AP Photo/Austin American-Statesman, Laura Skelding

Old white guys are on their way out in Texas — which shouldn’t surprise anyone who pays attention to the demographics in the Lone Star State, and it’s Latinas and millennials stepping in to replace them.

Latinas, like Democratic state Sen. Leticia Van de Putte, who is running for lieutenant governor, are emerging as political stars. Due in part to Texas’ large, young Latino population, millennial voters are growing as the voting bloc who will elect them.

A few demographic facts are important to consider here. The majority of Texas public school children are Latino, and the 18-plus population will become mostly Latino between 2015 and 2024. Texas’ white population is aging faster than Latinos, and given their overwhelming preference for Democrats, political control over the second biggest state in the union could be up for grabs within the next decade.

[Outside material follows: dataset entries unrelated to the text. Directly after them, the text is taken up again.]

HIV increases HCV-induced hepatocyte apoptosis
HIV increases HCV-induced hepatocyte apoptosis. Jae Young Jang, et al. J Hepatol. ;54(4):612-620. PMC3060969, Figure 1

Death receptor mediate death ligand-induced apoptosis through the formation of a death inducing signaling complex (DISC) containing the death receptor, adapter proteins such as Fas-associated death domain (FADD), and initiator caspases such as pro-caspase-8 or pro-caspase-10. Consequently, pro-caspase-8 or pro-caspase-10 is activated by autoproteolytic processing, which then cleaves and activates downstream effector caspases, such as caspase-3 (extrinsic pathway). Additionally, the Bcl-2-interacting protein Bid is also cleaved by caspase-8.Truncated-Bid causes the loss of mitochondrial membrane potential and caspase-9 cleavage, resulting in apoptosis. Thus, truncated-Bid is a mediator that transduces the proapoptotic signal from the extrinsic pathway to the intrinsic (mitochondrial) pathway.

Text mining of the figure suggests these Homo sapiens genes: CASP6, TNFRSF10D, BAX, CASP4, CASP7, TNFRSF1A, CASP9, TNFRSF1B, CASP5, CASP10, CASP8, CASP3, CASP1, FADD, FAS, BCL2, CASP2, CASP12, TNFRSF10A, TNFRSF10B, TNFRSF10C, CASP14
Pathway figure: Signaling pathway of SFRP5
Paper: Obesity, Inflammation, and Lung Injury (OILI): The Good. Cheryl Wang. Mediators Inflamm. 2014;2014:978463. PMC4037577, F4

Caption: Signaling pathway of SFRP5, a decoy for WNT signaling pathway, which further activates β-catenin and then JNK. Activated JNK promotes proinflammatory cytokines TNFα, IL-6, and MCP-1. Under obese state, the production of SFRP5 was reduced and thus the decoying effect was weak, which is translated into the increased proinflammation and insulin resistance.
Reaction: ((STAT1_activated)(PP)) <-> STAT1 + Phosphatase (SABIO-RK)

Mus musculus: enzyme, Stat1 (P42225). Source: Control mechanism of JAK/STAT signal transduction pathway (PMID 12527385).
  ((STAT1_activated)(PP)) + ((STAT1_activated)(PP)) + STAT1_activated => STAT1 + Phosphatase; tissue liver; unimolecular rate constant 0.003 s^-1
  ((STAT1_activated)(PP)) + ((STAT1_activated)(PP)) + STAT1_activated => STAT1 + Phosphatase; tissue liver; unimolecular rate constant 0.005 s^-1
   enzyme: multisite-specific tRNA:(cytosine-C5)-methyltransferase (EC 2.1.1.202)
   note: natural substrates, generic, nucleotide
   ids: BRENDA BS411004
489. 2 S-adenosyl-L-methionine + guanine26 in tRNA = 2 S-adenosyl-L-homocysteine + N2-dimethylguanine26 tRNA
   enzyme: tRNA (guanine26-N2)-dimethyltransferase (EC 2.1.1.216)
   note: natural substrates, generic, nucleotide
   ids: BRENDA BS413181
490. S-adenosyl-L-methionine + adenine58 in initiator tRNAMet = S-adenosyl-L-homocysteine + N1-methyladenine58 in initiator tRNAMet
   enzyme: tRNA (adenine58-N1)-methyltransferase (EC 2.1.1.220)
   note: natural substrates, generic, nucleotide
   ids: BRENDA BS413578
491. S-adenosyl-L-methionine + uridine54 in tRNA = S-adenosyl-L-homocysteine + 5-methyluridine54 in tRNA
   enzyme: tRNA (uracil54-C5)-methyltransferase (EC 2.1.1.35)
   note: natural substrates, generic, nucleotide
   ids: BRENDA BS289607
492. S-adenosyl-L-methionine + m7G(5')pppR-RNA = S-adenosyl-L-homocysteine + m7G(5')pppRm-RNA
   enzyme: methyltransferase cap1 (EC 2.1.1.57)
   note: natural substrates, generic
   ids: BRENDA BS356046
493. S-adenosyl-L-methionine + synthetic peptide corresponding to residue 69-77 of actin = S-adenosyl-L-homocysteine + peptide Ntau-methyl-L-histidine
   enzyme: protein-histidine N-methyltransferase (EC 2.1.1.85)
   note: natural substrates, generic
   ids: BRENDA BS319981
494. 3 S-adenosyl-L-methionine + N-terminal-(A,S)PK-[protein] = 3 S-adenosyl-L-homocysteine + N-terminal-N,N,N-trimethyl-N-(A,S)PK-[protein]
   enzyme: protein N-terminal methyltransferase (EC 2.1.1.244)
   note: natural substrates
   ids: BRENDA BR50032
495. S-adenosyl-L-methionine + N-terminal-N,N-dimethyl-N-(A,S)PK-serine-[protein] = S-adenosyl-L-homocysteine + N-terminal-N,N,N-trimethyl-N-(A,S)PK-[protein]
   enzyme: protein N-terminal methyltransferase (EC 2.1.1.244)
   note: natural substrates
   ids: BRENDA BR50035
496. S-adenosyl-L-methionine + N-terminal-N-methyl-N-(A,S)PK-[protein] = S-adenosyl-L-homocysteine + N-terminal-N,N-dimethyl-N-(A,S)PK-[protein]
   enzyme: protein N-terminal methyltransferase (EC 2.1.1.244)
   note: natural substrates
   ids: BRENDA BR50034
497. S-adenosyl-L-methionine + N-terminal-N-methyl-N-PPK-[protein] = S-adenosyl-L-homocysteine + N-terminal-N,N-dimethyl-N-PPK-[protein]
   enzyme: protein N-terminal methyltransferase (EC 2.1.1.244)
   note: natural substrates
   ids: BRENDA BR50038
498. 2 S-adenosyl-L-methionine + N-terminal-PPK-[protein] = 2 S-adenosyl-L-homocysteine + N-terminal-N,N-dimethyl-N-PPK-[protein]
   enzyme: protein N-terminal methyltransferase (EC 2.1.1.244)
   note: natural substrates
   ids: BRENDA BR50036
499. 3 S-adenosyl-L-methionine + [fructose-bisphosphate aldolase]-L-lysine = 3 S-adenosyl-L-homocysteine + [fructose-bisphosphate aldolase]-N6,N6,N6-trimethyl-L-lysine
   enzyme: [fructose-bisphosphate aldolase]-lysine N-methyltransferase (EC 2.1.1.259)
   note: natural substrates
   ids: BRENDA BR50171
500. S-adenosyl-L-methionine + cytosine32 in tRNA = S-adenosyl-L-homocysteine + 2'-O-methylcytosine32 in tRNA
   enzyme: tRNA (cytosine32-N3)-methyltransferase (EC 2.1.1.B109)
   note: natural substrates, generic, nucleotide
   ids: BRENDA BR50401
501. S-adenosyl-L-methionine + cytosine32 in tRNA = S-adenosyl-L-homocysteine + N3-methylcytosine32 in tRNA
   enzyme: tRNA (cytosine32-N3)-methyltransferase (EC 2.1.1.B109)
   note: natural substrates, generic, nucleotide
   ids: BRENDA BR50400
502. S-adenosyl-L-methionine + 5-carboxymethylaminomethyluridine34 in tRNA = S-adenosyl-L-homocysteine + 5-carboxymethylaminomethyl-2'-O-methyluridine34 in tRNA
   enzyme: tRNA (cytidine34-2'-O)-methyltransferase (EC 2.1.1.207)
   note: natural substrates, generic, nucleotide
   ids: BRENDA BS419562
503. S-adenosyl-L-methionine + cytosine1400 in 16S rRNA = S-adenosyl-L-homocysteine + 5-methylcytosine1400 in 16S rRNA
   enzyme: 16S rRNA (cytosine1407-C5)-methyltransferase (EC 2.1.1.178)
   note: natural substrates, generic, nucleotide
   ids: BRENDA BS419569
504. S-adenosyl-L-methionine + cytosine1404 in 16S rRNA = S-adenosyl-L-homocysteine + 5-methylcytosine1404 in 16S rRNA
   enzyme: 16S rRNA (cytosine1407-C5)-methyltransferase (EC 2.1.1.178)
   note: natural substrates, generic, nucleotide
   ids: BRENDA BS419570
505. S-adenosyl-L-methionine + cytosine1405 in 16S rRNA = S-adenosyl-L-homocysteine + 5-methylcytosine1405 in 16S rRNA
   enzyme: 16S rRNA (guanine1405-N7)-methyltransferase (EC 2.1.1.179)
   note: natural substrates, generic, nucleotide
   ids: BRENDA BS419571
506. S-adenosyl-L-methionine + cytosine38 in tRNAAsp = S-adenosyl-L-homocysteine + 5-methylcytosine38 in tRNAAsp
   enzyme: tRNA (cytosine38-C5)-methyltransferase (EC 2.1.1.204)
   note: natural substrates, generic, nucleotide
   ids: BRENDA BS419575
507. S-adenosyl-L-methionine + guanine6 in tRNACys = S-adenosyl-L-homocysteine + N2-methylguanine6 in tRNACys
   enzyme: tRNA (guanine6-N2)-methyltransferase (EC 2.1.1.256)
   note: natural substrates, generic, nucleotide
   ids: BRENDA BS419578
508. S-adenosyl-L-methionine + guanine966 in 30S rRNA = S-adenosyl-L-homocysteine + N2-methylguanine966 in 30S rRNA
   enzyme: 16S rRNA (guanine966-N2)-methyltransferase (EC 2.1.1.171)
   note: natural substrates, generic, nucleotide
   ids: BRENDA BS419580
509. S-adenosyl-L-methionine + cytosine32 in tRNA1Ser = S-adenosyl-L-homocysteine + N3-methylcytosine32 in tRNA1Ser
   enzyme: tRNAThr (cytosine32-N3)-methyltransferase (EC 2.1.1.268)
   note: natural substrates, generic, nucleotide
   ids: BRENDA BS419572
510. S-adenosyl-L-methionine + cytosine32 in tRNA1Thr = S-adenosyl-L-homocysteine + N3-methylcytosine32 in tRNA1Thr
   enzyme: tRNAThr (cytosine32-N3)-methyltransferase (EC 2.1.1.268)
   note: natural substrates, generic, nucleotide
   ids: BRENDA BS419573
511. S-adenosyl-L-methionine + cytosine32 in tRNASer/Thr = S-adenosyl-L-homocysteine + N3-methylcytosine32 in tRNASer/Thr
   enzyme: tRNA (cytosine32-N3)-methyltransferase (EC 2.1.1.B109)
   note: natural substrates, generic, nucleotide
   ids: BRENDA BS419574
512. S-adenosyl-L-methionine + protein D-aspartate = S-adenosyl-L-homocysteine + protein D-aspartate methyl ester
   enzyme: protein-L-isoaspartate(D-aspartate) O-methyltransferase (EC 2.1.1.77)
   note: natural substrates
   ids: BRENDA BS419588
513. S-adenosyl-L-methionine + protein D-isoaspartate = S-adenosyl-L-homocysteine + protein D-isoaspartate alpha-methyl ester
   enzyme: protein-L-isoaspartate(D-aspartate) O-methyltransferase (EC 2.1.1.77)
   note: natural substrates
   ids: BRENDA BS419589
514. S-adenosyl-L-methionine + [chloroplastic fructose 1,6-bisphosphate aldolase isoform 2]-L-lysine = S-adenosyl-L-homocysteine + [chloroplastic fructose 1,6-bisphosphate aldolase isoform 2]-N6-methyl-L-lysine
   enzyme: [ribulose-bisphosphate carboxylase]-lysine N-methyltransferase (EC 2.1.1.127)
   note: natural substrates
   ids: BRENDA BS419598
515. S-adenosyl-L-methionine + [chloroplastic fructose 1,6-bisphosphate aldolase isoform 3]-L-lysine = S-adenosyl-L-homocysteine + [chloroplastic fructose 1,6-bisphosphate aldolase isoform 3]-N6-methyl-L-lysine
   enzyme: [ribulose-bisphosphate carboxylase]-lysine N-methyltransferase (EC 2.1.1.127)
   note: natural substrates
   ids: BRENDA BS419599
516. S-adenosyl-L-methionine + [fructose 1,6-bisphosphate aldolase]-L-lysine = S-adenosyl-L-homocysteine + [fructose 1,6-bisphosphate aldolase]-N6,N6,N6-trimethyl-L-lysine
   enzyme: [fructose-bisphosphate aldolase]-lysine N-methyltransferase (EC 2.1.1.259)
   note: natural substrates, protein
   ids: BRENDA BS419600
517. S-adenosyl-L-methionine + [large subunit of Rubisco]-L-lysine = S-adenosyl-L-homocysteine + [large subunit of Rubisco]-N6-methyl-L-lysine
   enzyme: [ribulose-bisphosphate carboxylase]-lysine N-methyltransferase (EC 2.1.1.127)
   note: natural substrates
   ids: BRENDA BS419602
518. S-adenosyl-L-methionine + guanosine18 in tRNATyr = S-adenosyl-L-homocysteine + 2'-O-methylguanosine18 in tRNATyr
   enzyme: tRNA (guanosine18-2'-O)-methyltransferase (EC 2.1.1.34)
   note: natural substrates, generic, nucleotide
   ids: BRENDA BS370426
519. S-adenosyl-L-methionine + 5-aminomethyl-2-thiouridine in tRNA = S-adenosyl-L-homocysteine + 5-methylaminomethyl-2-thiouridylate in tRNA
   enzyme: tRNA 5-(aminomethyl)-2-thiouridylate-methyltransferase (EC 2.1.1.61)
   note: natural substrates, generic, nucleotide
   ids: BRENDA BS289533
520. S-adenosyl-L-methionine + N-terminal-(A,P,S)PK-[protein] = S-adenosyl-L-homocysteine + N-terminal-N-methyl-N-(A,P,S)PK-[protein]
   enzyme: protein N-terminal monomethyltransferase (EC 2.1.1.299)
   note: natural substrates
   ids: BRENDA BR50944
521. S-adenosyl-L-methionine + [protein] L-lysine = S-adenosyl-L-homocysteine + [protein] N6-methyl-L-lysine
   enzyme: archaeal lysine methyltransferase 4 (EC 2.1.1.B112)
   note: natural substrates
   ids: BRENDA BR50863
522. S-adenosyl-L-methionine + N-terminal-Ala-Pro-Lys-[protein] = S-adenosyl-L-homocysteine + N-terminal-N-methyl-N-Ala-Pro-Lys-[protein]
   enzyme: protein N-terminal monomethyltransferase (EC 2.1.1.299)
   note: natural substrates
   ids: BRENDA BS425020
523. S-adenosyl-L-methionine + N-terminal-Pro-Pro-Lys-[protein] = S-adenosyl-L-homocysteine + N-terminal-N-methyl-Pro-Pro-Lys-[protein]
   enzyme: protein N-terminal monomethyltransferase (EC 2.1.1.299)
   note: natural substrates
   ids: BRENDA BS425021
524. S-adenosyl-L-methionine + N-terminal-Ser-Pro-Lys-[protein] = S-adenosyl-L-homocysteine + N-terminal-N-methyl-Ser-Pro-Lys-[protein]
   enzyme: protein N-terminal monomethyltransferase (EC 2.1.1.299)
   note: natural substrates
   ids: BRENDA BS425022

Turning Texas blue is foremost on Grace Garcia’s mind; she’s the executive director at Annie’s List, a statewide organization raising money for Democratic female candidates. Women, Latinas for sure, and young people, are key to turning the state for Democrats. She sees New Mexico as a model, which shifted from a red state to blue one over the past 10 years in large part because of Latino voter participation.

Three of the Texas’ four female state senators are Latinas, Garcia said, just like two of the four new members most recently elected to the state legislature — huge given Latinas nationwide are underrepresented in public office. Annie’s List has been aggressively recruiting Latina candidates because the group believes that is a key step in encouraging Latinos to vote.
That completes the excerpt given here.